Sure, that's true. But counting on 0.00000 ppm phosphate salt water to reduce phosphate is also not very effective unless the changes are huge.

Starting at 0.05 ppm, a 10% change only drops it to 0.045. That drop is substantially less than you probably fed the tank that same day.

And that assumes there is no phosphate bound to rock and sand. Even a 100% water change with 0.0000 ppm water does not eliminate phosphate. Starting at 0.2 ppm phosphate and doing a 100% change might only drop it to 0.1 ppm due to the large reservoir on the rock and sand.



I don't doubt it may be significant in some cases, but that depends on what you are feeding, not what you are measuring or the methods used exporting. If you barely feed anything, then yes, it may be large. If you feed a normal amount, then I don't see how it is significant at all, especially over time. You just have enough export or consumption to balance all the sources in your system.

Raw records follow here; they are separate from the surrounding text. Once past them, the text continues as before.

Disease: lung carcinoma
Species: Rattus norvegicus
Database: Rat Genome Database disease ontology annotations
Description: A lung cancer that has material basis in abnormally proliferating cells derives from epithelial cells and is located in the lungs and has symptom cough and has symptom chest discomfort or pain and has symptom weight loss and has symptom hemoptysis.
Identifier: DOID:3905
Synonyms: carcinoma of lung
Parent terms: is a lung cancer; is a carcinoma
Child terms with annotated genes: lung sarcomatoid carcinoma (5); lung pleomorphic carcinoma (2); lung non-small cell carcinoma (2256); lung small cell carcinoma (90); asbestos-related lung carcinoma (3)
Further genes annotated only to more specific terms: 2261
Evidence codes: IAGP association of genotype and phenotype; IDA direct assay; IEP expression pattern; ISO sequence orthology

Genes annotated directly (32):
- Dnmt1 (DNA methyltransferase 1): disease progression, IDA PMID:21163286
- Met (MET proto-oncogene, receptor tyrosine kinase): ISO from ClinVar PMID:26637977
- Pfas (phosphoribosylformylglycinamidine synthase): ISO PMID:6722784
- Ctnnb1 (catenin beta 1): disease progression, IAGP PMID:17639448
- Chrna3 (cholinergic receptor nicotinic alpha 3 subunit): susceptibility, ISO PMID:24337855
- Gc (vitamin D binding protein): treatment, ISO PMID:23780979
- Ctnna1 (catenin alpha 1): IEP PMID:15195114
- Mir222 (microRNA 222): treatment, ISO PMID:27566197
- Muc4 (mucin 4, cell surface associated): ISO PMID:11596032
- Ace (angiotensin I converting enzyme): ISO PMID:183595
- Kdr (kinase insert domain receptor): treatment, ISO PMID:16763608; ISO PMID:20118536
- Cyp24a1 (cytochrome P450, family 24, subfamily a, polypeptide 1): susceptibility, ISO PMID:22797725
- Jak2 (Janus kinase 2): treatment, ISO PMID:26397387
- Dnmt3a (DNA methyltransferase 3 alpha): disease progression, IDA PMID:21163286
- Egfr (epidermal growth factor receptor): ISO from ClinVar PMID:25741868
- Braf (B-Raf proto-oncogene, serine/threonine kinase): ISO from ClinVar PMID:11313766
- Mdc1 (mediator of DNA damage checkpoint 1): ISO PMID:17546051
- Ercc6 (ERCC excision repair 6, chromatin remodeling factor): ISO from ClinVar PMID:18414213
- Crkl (CRK like proto-oncogene, adaptor protein): ISO PMID:16391854
- Gpx3 (glutathione peroxidase 3): ISO PMID:33693448
- Kras (KRAS proto-oncogene, GTPase): ISO from ClinVar PMID:16474404
- Sox9 (SRY-box transcription factor 9): exacerbates, ISO PMID:31221478
- Ercc1 (ERCC excision repair 1, endonuclease non-catalytic subunit): IDA PMID:21530494
- Arhgap44 (Rho GTPase activating protein 44): ISO PMID:28527113
- Mir21 (microRNA 21): ISO PMID:20956945
- Map2k7 (mitogen activated protein kinase kinase 7): exacerbates, ISO PMID:27028764
- Strap (serine/threonine kinase receptor associated protein): ISO PMID:16778189
- Pik3ca (phosphatidylinositol-4,5-bisphosphate 3-kinase, catalytic subunit alpha): ISO from ClinVar PMID:17376864
- Xpo1 (exportin 1): ameliorates, ISO PMID:25629636
- Mlh1 (mutL homolog 1): IDA PMID:21530494
- Apoe (apolipoprotein E): ISO PMID:24175756
- Foxa1 (forkhead box A1): ameliorates, ISO PMID:31221478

As I noted, 0.05 ppm used to do, say 30% water changes over the course of a month only contributes 0.0005 ppm daily, which is much less than you probably add in foods each day.

Right, I understand from a numbers perspective, but the 10% weekly water change is also incorportating siponing out some detritus, some algae, & other phosphate inducing elements, so it has a larger effect than just if I was to siphon out water from the top of the tank.

The numbers still may be small but the system is Berlin, barebottom, small amount of rock, mostly dead coral heads are used for ledges, ect.

Given that, adding .05 fresh water to a tank that runs below that is counterproductive............but it definately does give one pause on how ineffective the water change is strictly from a reducing phosphate level.